How do you classify one of the most Florida hazardous medical waste disposal items, sharps? These are needles, syringes, scalpels and other medical tools used in treatment, diagnoses and other medical procedures that have the ability to cut through or puncture human or animal skin. Physical injury aside (it’s very easy to get stuck on a needle or cut on a razor blade), sharps are much more dangerous for another reason. After being used on a sick patient, sharps become contaminated with his or her blood.

We never know if some previous patient doesn’t have HIV, or Hepatitis C, so to avoid getting infected and contracted with some life-threatening blood-borne diseases, sharps should be promptly discarded in a specially designed hard plastic, leak-proof and puncture-resistant receptacle, with a tight-fitting lid, called a sharps container.

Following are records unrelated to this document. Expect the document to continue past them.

AGORA2 Finegoldia magna ACS 171 V Col3: Arginine and proline metabolism
Organism: Finegoldia magna ACS 171 V Col3
9 reactions and 8 genes.

1. 5-deoxyadenosine nuclosidase (5DOAN)
   5-Deoxyadenosine + H2O -> 5-deoxyribose + Adenine  (cytosol)

2. Arginine deiminase (ARGDA), EC 3.5.3.6
   L-arginine + H2O -> L-citrulline + Ammonium  (cytosol)
   Genes: HMPREF9261_RS07580

3. arginine decarboxylase (ARGDC), EC 4.1.1.19
   L-arginine + H+ -> agmatinium(2+) + CO2  (cytosol)
   Genes: HMPREF9261_RS01820

4. agmatinase (AGMT), EC 3.5.3.11
   agmatinium(2+) + H2O -> Putrescine + Urea  (cytosol)
   Genes: HMPREF9261_RS08410

5. Carbamate kinase (CBMKr), EC 2.7.2.2
   ATP + CO2 + Ammonium <-> ADP + Carbamoyl phosphate + 2 H+  (cytosol)
   Genes: HMPREF9261_RS04170

6. L-Erythro-4-Hydroxyglutamate:2-Oxoglutarate Aminotransferase (EHGLAT), EC 2.6.1.1
   2-Oxoglutarate + erythro-4-hydroxy-L-glutamate(1-) -> 4-hydroxy-2-oxoglutarate(2-) + L-glutamate  (cytosol)
   Genes: HMPREF9261_RS02705 or HMPREF9261_RS06040

7. methylthioadenosine nucleosidase (MTAN), EC 3.2.2.16
   5-Methylthioadenosine + H2O -> 5-Methylthio-D-ribose + Adenine  (cytosol)
   Genes: HMPREF9261_RS01550 and HMPREF9261_RS01550

8. Spermidine acetyltransferase (SPMDAT1), EC 2.3.1.57
   Acetyl-CoA + Spermidine -> N(1)-acetylspermidinium(2+) + CoA + H+  (cytosol)
   Genes: HMPREF9261_RS02580

9. Spermidine acetyltransferase (N8) (SPMDAT2), EC 2.3.1.57, 2.6.1.29
   Acetyl-CoA + Spermidine -> CoA + H+ + N(8)-acetylspermidinium(2+)  (cytosol)
   Genes: HMPREF9261_RS02580

Genes: HMPREF9261_RS08410, HMPREF9261_RS07580, HMPREF9261_RS01820, HMPREF9261_RS04170, HMPREF9261_RS02705, HMPREF9261_RS06040, HMPREF9261_RS01550, HMPREF9261_RS02580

Where are sharps containers used? Obviously in the health care industry, for one. Hospitals and clinics generate hundreds of tons of sharps waste every day throughout the United States, but they are not the only source of it. Albeit, they are certainly the most responsible for its Florida medical waste disposal. Individuals also use needles and syringes, most likely for diabetes or some similar disease. Also, tattoo parlors are another place where needles are used on people and where sharps containers are needed.

What to Look For When Buying a Sharps Container?
When buying a sharps container, the first thing you should think about is the quantity of sharps waste you produce. There are different sizes of sharps containers, from very small, that can hold only a couple needles and can fit into your back pocket (don’t sit on them, though), to very large bins of 10 or more gallons, in which you can put hundreds or thousands of needles and other sharps.

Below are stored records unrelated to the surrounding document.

324. 3-hydroxyacyl-CoA dehydrogenase (n-3,C22:6) (3HDH226n3m)
   NAD+ + 3(s)-hydroxy-docosa-7,10,13,16-all-cis-tetraenoyl-coa => H+ + NADH + (7Z,10Z,13Z,16Z)-3-oxodocosatetraenoyl-CoA(4-)  (mitochondrion)
   Genes: Hadha

325. acetyl-CoA C-acyltransferase (n-3,C22:6) (ACACT226n3m)
   CoA + (7Z,10Z,13Z,16Z)-3-oxodocosatetraenoyl-CoA(4-) => acetyl-coa + timnodonyl coenzyme a  (mitochondrion)
   Genes: Acaa2 or Hadhb

326. acyl-coenzyme A thioesterase (n-C22:6CoA) (ACOATE226m)
   h2o + cervonyl coenzyme a => CoA + H+ + cervonic acid, c22:6 n-3  (mitochondrion)
   Genes: Acot7 or Acot11 or Acot13 or Acot12 or Them4

327. Beta Oxidation of Long Chain Fatty Acid (FAOXC226)
   10 h2o + 10 CoA + 10 NAD+ + 4 FAD + cervonyl coenzyme a => 11 acetyl-coa + 10 H+ + 10 NADH + 4 FADH2  (mitochondrion)
   Genes: Acads or Acadm

328. Fatty Acid Beta Oxidation (C22:6->C22:7), Mitochondrial (FAOXC226C227m)
   FAD + cervonyl coenzyme a => FADH2 + 2,4,7,10,13,16,19-docosaheptenoyl coenzyme a  (mitochondrion)
   Genes: Acadvl

329. Fatty Acid Beta Oxidation (C22:7->C22:6), Mitochondrial (FAOXC227C226m)
   H+ + NADPH + 2,4,7,10,13,16,19-docosaheptenoyl coenzyme a => NADP+ + 3,7,10,13,16,19-docosahexenoyl coenzyme a  (mitochondrion)
   Genes: Decr1

330. Isomerization (C22:6), Mitochondrial (FAOXC226m)
   3,7,10,13,16,19-docosahexenoyl coenzyme a => (2E,7Z,10Z,13Z,16Z,19Z)-docosahexaenoyl-coenzyme A  (mitochondrion)
   Genes: Eci1

331. Fatty Acid Beta Oxidation (C22:6->C20:5), Mitochondrial (FAOXC226C205m)
   h2o + CoA + NAD+ + (2E,7Z,10Z,13Z,16Z,19Z)-docosahexaenoyl-coenzyme A => acetyl-coa + H+ + NADH + (5Z,8Z,11Z,14Z,17Z)-icosapentaenoyl-CoA(4-)  (mitochondrion)
   Genes: Acadvl and Hadha and Hadhb

332. Hydrolysis of 5, 8, 11, 14, 17-Eicosapentenoylcoa to 5, 8, 11, 14, 17-Eicosapentenoic Acid (5EIPENCm)
   h2o + (5Z,8Z,11Z,14Z,17Z)-icosapentaenoyl-CoA(4-) => CoA + H+ + 5,8,11,14,17-eicosapentenoic acid  (mitochondrion)
   Genes: LOC100753522 or Acot7 or LOC100761464 or Acot13

333. Fatty Acid Beta Oxidation (C20:5->C18:5), Mitochondrial (FAOXC205C185m)
   h2o + CoA + NAD+ + FAD + (5Z,8Z,11Z,14Z,17Z)-icosapentaenoyl-CoA(4-) => acetyl-coa + H+ + NADH + FADH2 + (3z,6z,9z,12z,15z)-octadecapentaenoyl-coa (c18:5 fatty acyl-coa, derived from c20:5)  (mitochondrion)
   Genes: Acadvl and Hadha and Hadhb

334. carnitine O-palmitoyltransferase (CLPNDCPT1)
   l-carnitine + clupanodonyl coa <=> CoA + clupanodonyl carnitine  (cytosol)
   Genes: Cpt1c or Cpt1b or Cpt1a

335. transport into the mitochondria (carnitine) (CLPNDCRNt)
   clupanodonyl carnitine [cytosol] => clupanodonyl carnitine [mitochondrion]
   Genes: Slc25a20

336. carnitine transferase (CLPNDCPT2)
   CoA + clupanodonyl carnitine => l-carnitine + clupanodonyl coa  (mitochondrion)
   Genes: Cpt2

337. acyl-CoA dehydrogenase (n-3,C22:5) (ACOAD2251n3m)
   FAD + clupanodonyl coa => FADH2 + 2-trans-7,10,13,16,19-all-cis-docosahexaenoyl-coa  (mitochondrion)
   Genes: Acadvl

338. 3-hydroxyacyl-CoA dehydratase (n-3,C22:5) (3HAD2251n3m)
   h2o + 2-trans-7,10,13,16,19-all-cis-docosahexaenoyl-coa <=> 3(s)-hydroxy-docosa-7,10,13,16,19-all-cis-pentaenoyl-coa  (mitochondrion)
   Genes: Hadha

339. 3-hydroxyacyl-CoA dehydrogenase (n-3,C22:5) (3HDH2251n3m)
   NAD+ + 3(s)-hydroxy-docosa-7,10,13,16,19-all-cis-pentaenoyl-coa => H+ + NADH + 3-oxo-docosa-7,10,13,16,19-all-cis-pentaenoyl-coa  (mitochondrion)
   Genes: Hadha

340. acetyl-CoA C-acyltransferase (n-3,C22:5) (ACACT2251n3m)
   CoA + 3-oxo-docosa-7,10,13,16,19-all-cis-pentaenoyl-coa => acetyl-coa + timnodonyl coenzyme a  (mitochondrion)
   Genes: Acaa2 or Hadhb

341. Enoyl Coenzyme A Hydratase (HMR_3429)
   10 h2o + 10 CoA + 10 NAD+ + 5 FAD + clupanodonyl coa => 11 acetyl-coa + 10 H+ + 10 NADH + 5 FADH2  (mitochondrion)
   Genes: Hsd17b10 or Acadvl or Acadl or Acadm or Echs1 or Hadhb or Acaa2 or Acad9

342. carnitine O-palmitoyltransferase (DLNLCGCPT1)
   l-carnitine + dihomo-gamma-linolenyl coenzyme a <=> CoA + O-dihomo-gamma-linolenyl-L-carnitine  (cytosol)
   Genes: Cpt1c or Cpt1b or Cpt1a

343. transport into the mitochondria (carnitine) (DLNLCGCRNt)
   O-dihomo-gamma-linolenyl-L-carnitine [cytosol] => O-dihomo-gamma-linolenyl-L-carnitine [mitochondrion]
   Genes: Slc25a20

344. carnitine fatty-acyl transferase (Dihomo-gamma-linolenyl carnitine) (DLNLCGCPT2)
   CoA + O-dihomo-gamma-linolenyl-L-carnitine => l-carnitine + dihomo-gamma-linolenyl coenzyme a  (mitochondrion)
   Genes: Cpt2

345. Beta oxidation of fatty acid (FAOXC2031836m)
   h2o + CoA + NAD+ + FAD + dihomo-gamma-linolenyl coenzyme a => acetyl-coa + H+ + NADH + FADH2 + gamma-linolenoyl-coa  (mitochondrion)
   Genes: (Acadvl or Acadl) and Hadha and Hadhb

346. acyl-CoA dehydrogenase (n-6,C20:3) (HMR_3448)
   FAD + dihomo-gamma-linolenyl coenzyme a => FADH2 + (2E,8Z,11Z,14Z)-icosatetraenoyl-CoA(4-)  (mitochondrion)
   Genes: Acadl or Acadvl or Acad9

347. carnitine O-palmitoyltransferase (DMNONCOACRNCPT1)
   l-carnitine + 4,8 dimethylnonanoyl-coa <=> CoA + 4,8 dimethylnonanoyl carnitine  (cytosol)
   Genes: Cpt1c or Cpt1b or Cpt1a

348. 4,8 dimethylnonanoyl crn transport (DMNONCRNt)
   4,8 dimethylnonanoyl carnitine [cytosol] => 4,8 dimethylnonanoyl carnitine [mitochondrion]
   Genes: Slc25a20

349. carnitine fatty-acyl transferase (4,8 dimethylnonanoyl carnitine) (DMNONCRNCPT2)
   CoA + 4,8 dimethylnonanoyl carnitine => l-carnitine + 4,8 dimethylnonanoyl-coa  (mitochondrion)
   Genes: Cpt2

350. alpha-Methylacyl-CoA racemase (dimethyl-nonanoyl-CoA) (AMACRDMNm)
   4,8 dimethylnonanoyl-coa <=> 4(s),8-dimethyl-nonanoyl-coa  (mitochondrion)
   Genes: LOC100758278

351. acyl-CoA dehydrogenase (dimethyl-nonanoyl-CoA) (ACOADDMNm)
   FAD + 4(s),8-dimethyl-nonanoyl-coa => FADH2 + 4(r),8-dimethyl-trans-2-nonenoyl coenzyme a  (mitochondrion)
   Genes: Acadl or Acadvl or Acad9

352. 3-hydroxyacyl-CoA dehydratase (dimethyl-nonanoyl-CoA) (3HADDMNm)
   h2o + 4(r),8-dimethyl-trans-2-nonenoyl coenzyme a <=> 3(s)-hydroxy-4(r),8-dimethyl-nonanoyl-coa  (mitochondrion)
   Genes: Hadha

353. 3-hydroxyacyl-CoA dehydrogenase (dimethyl-nonanoyl-CoA) (3HDHDMNm)
   NAD+ + 3(s)-hydroxy-4(r),8-dimethyl-nonanoyl-coa => H+ + NADH + 3-oxo-4(r),8-dimethyl-nonanoyl-coa  (mitochondrion)
   Genes: Hadha

354. acetyl-CoA C-acyltransferase (dimethyl-nonanoyl-CoA) (ACACTDMNm)
   CoA + 3-oxo-4(r),8-dimethyl-nonanoyl-coa => acetyl-coa + 2,6 dimethylheptanoyl-coa  (mitochondrion)
   Genes: Acaa2 or Hadhb

355. alpha-Methylacyl-CoA racemase (dimethyl-heptanoyl-CoA) (AMACRDMHPm)
   2,6 dimethylheptanoyl-coa <=> 2(s),6-dimethyl-heptanoyl-coa  (mitochondrion)
   Genes: LOC100758278

356. acyl-CoA dehydrogenase (dimethyl-heptanoyl-CoA) (ACOADDMHPm)
   FAD + 2(s),6-dimethyl-heptanoyl-coa => FADH2 + 2,6-dimethyl-trans-2-heptenoyl coenzyme a  (mitochondrion)
   Genes: Acadl or Acadvl or Acad9

357. 3-hydroxyacyl-CoA dehydratase (dimethyl-heptanoyl-CoA) (3HADDMHPm)
   h2o + 2,6-dimethyl-trans-2-heptenoyl coenzyme a <=> 3(s)-hydroxy-2(s),6-dimethyl-heptanoyl-coa  (mitochondrion)
   Genes: Hadha

358. 3-hydroxyacyl-CoA dehydrogenase (dimethyl-heptanoyl-CoA) (3HDHDMHPm)
   NAD+ + 3(s)-hydroxy-2(s),6-dimethyl-heptanoyl-coa => H+ + NADH + 3-oxo-(2s)-methylisocapryloyl-coa  (mitochondrion)
   Genes: Hadha

359. acetyl-CoA C-acyltransferase (dimethyl-heptanoyl-CoA) (PCACTDMHPm)
   CoA + 3-oxo-(2s)-methylisocapryloyl-coa => propanoyl-coa + 4-methyl-pentanoyl-coa  (mitochondrion)
   Genes: Scp2 or Scp2d1

360. acyl-CoA dehydrogenase (methyl-pentanoyl-CoA) (ACOADMPm)
   FAD + 4-methyl-pentanoyl-coa => FADH2 + 4-methyl-trans-2-pentenoyl coenzyme a  (mitochondrion)
   Genes: Acadl or Acadvl or Acad9

361. 3-hydroxyacyl-CoA dehydratase (methyl-pentanoyl-CoA) (3HADMPm)
   h2o + 4-methyl-trans-2-pentenoyl coenzyme a <=> 3(s)-hydroxy-4-methyl-pentanoyl-coa  (mitochondrion)
   Genes: Hadha

362. 3-hydroxyacyl-CoA dehydrogenase (methyl-pentanoyl-CoA) (3HDHMPm)
   NAD+ + 3(s)-hydroxy-4-methyl-pentanoyl-coa => H+ + NADH + 3-oxo-4-methyl-pentanoyl-coa  (mitochondrion)
   Genes: Hadha

363. acetyl-CoA C-acyltransferase (methyl-pentanoyl-CoA) (ACACTMPm)
   CoA + 3-oxo-4-methyl-pentanoyl-coa => acetyl-coa + isobutyryl-coa  (mitochondrion)
   Genes: Acaa2 or Hadhb

364. RE3186M
   FAD + 4-methyl-pentanoyl coenzyme a <=> FADH2 + 4-methyl-trans-2-pentenoyl coenzyme a  (mitochondrion)
   Genes: Acadm or Acadl or Acadsb or Acad11

365. Enoyl Coenzyme A Hydratase (RE3194M)
   h2o + 4-methyl-trans-2-pentenoyl coenzyme a <=> 3(s)-hydroxy-4-methyl-pentanoyl coenzyme a  (mitochondrion)
   Genes: Echs1 or Hadha or Ehhadh

366. 3-Hydroxyacyl Coenzyme A Dehydrogenase (RE3179M)
   NAD+ + 3(s)-hydroxy-4-methyl-pentanoyl coenzyme a <=> H+ + NADH + 3-oxo-4-methyl-pentanoyl coenzyme a  (mitochondrion)
   Genes: Hadha or Ehhadh or Hadh or Hsd17b10 or Hadhb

Next, you should also look at the design of a sharps container, especially what needle sizes can it accommodate. Take your biggest needle and if it fits the opening just fine and doesn’t stick outside (which is very dangerous, mind you), everything else will fit as well.

The design of a sharps container may also differ, depending on the type of sharps you will be putting inside it. So be sure that you can put not only needles, but also any other sharps waste, such as scalpels, razor blades, or broken glass in it.

Sharps containers need to be not only well designed, but sturdy and durable. When purchasing one, don’t neglect to check it to determine if it is durable enough and that it doesn’t leak anywhere. Try to punch a hole through it with a small sewing needle.

Where to Look for a Sharps Container?

Try local pharmacies or drugstores first. These often have smaller commercial sharps containers for sale. That’s certainly a better option than buying one online for a number of reasons. First of all, you won’t have to pay for the shipping costs. Second, buying stuff online often constitutes a certain quality risk and with sharps containers you don’t have as much luxury than when it comes to shoes, for instance. You don’t want to buy something that has already been used and damaged.

Tattoo supply stores also have sharps containers for sale. However, they might be somewhat more expensive than what you find a the local pharmacy, without the benefit of a better quality. Plus, they don’t (unlike pharmacies) offer a medical waste disposal service for sharps containers (but can refer you to someone that does.

Finally, you can contact a Florida medical waste disposal company and sign either a mail-back, or a pick-up contract with them. In the first case, they supply you with the sharps container, which you later (after you fill it) have to send back to them (they give you an address, of course). Pick-up service is the most expensive medical waste disposal route for sharps containers, but the advantage is that someone from the company will come over to you and take the container, in addition to supply it.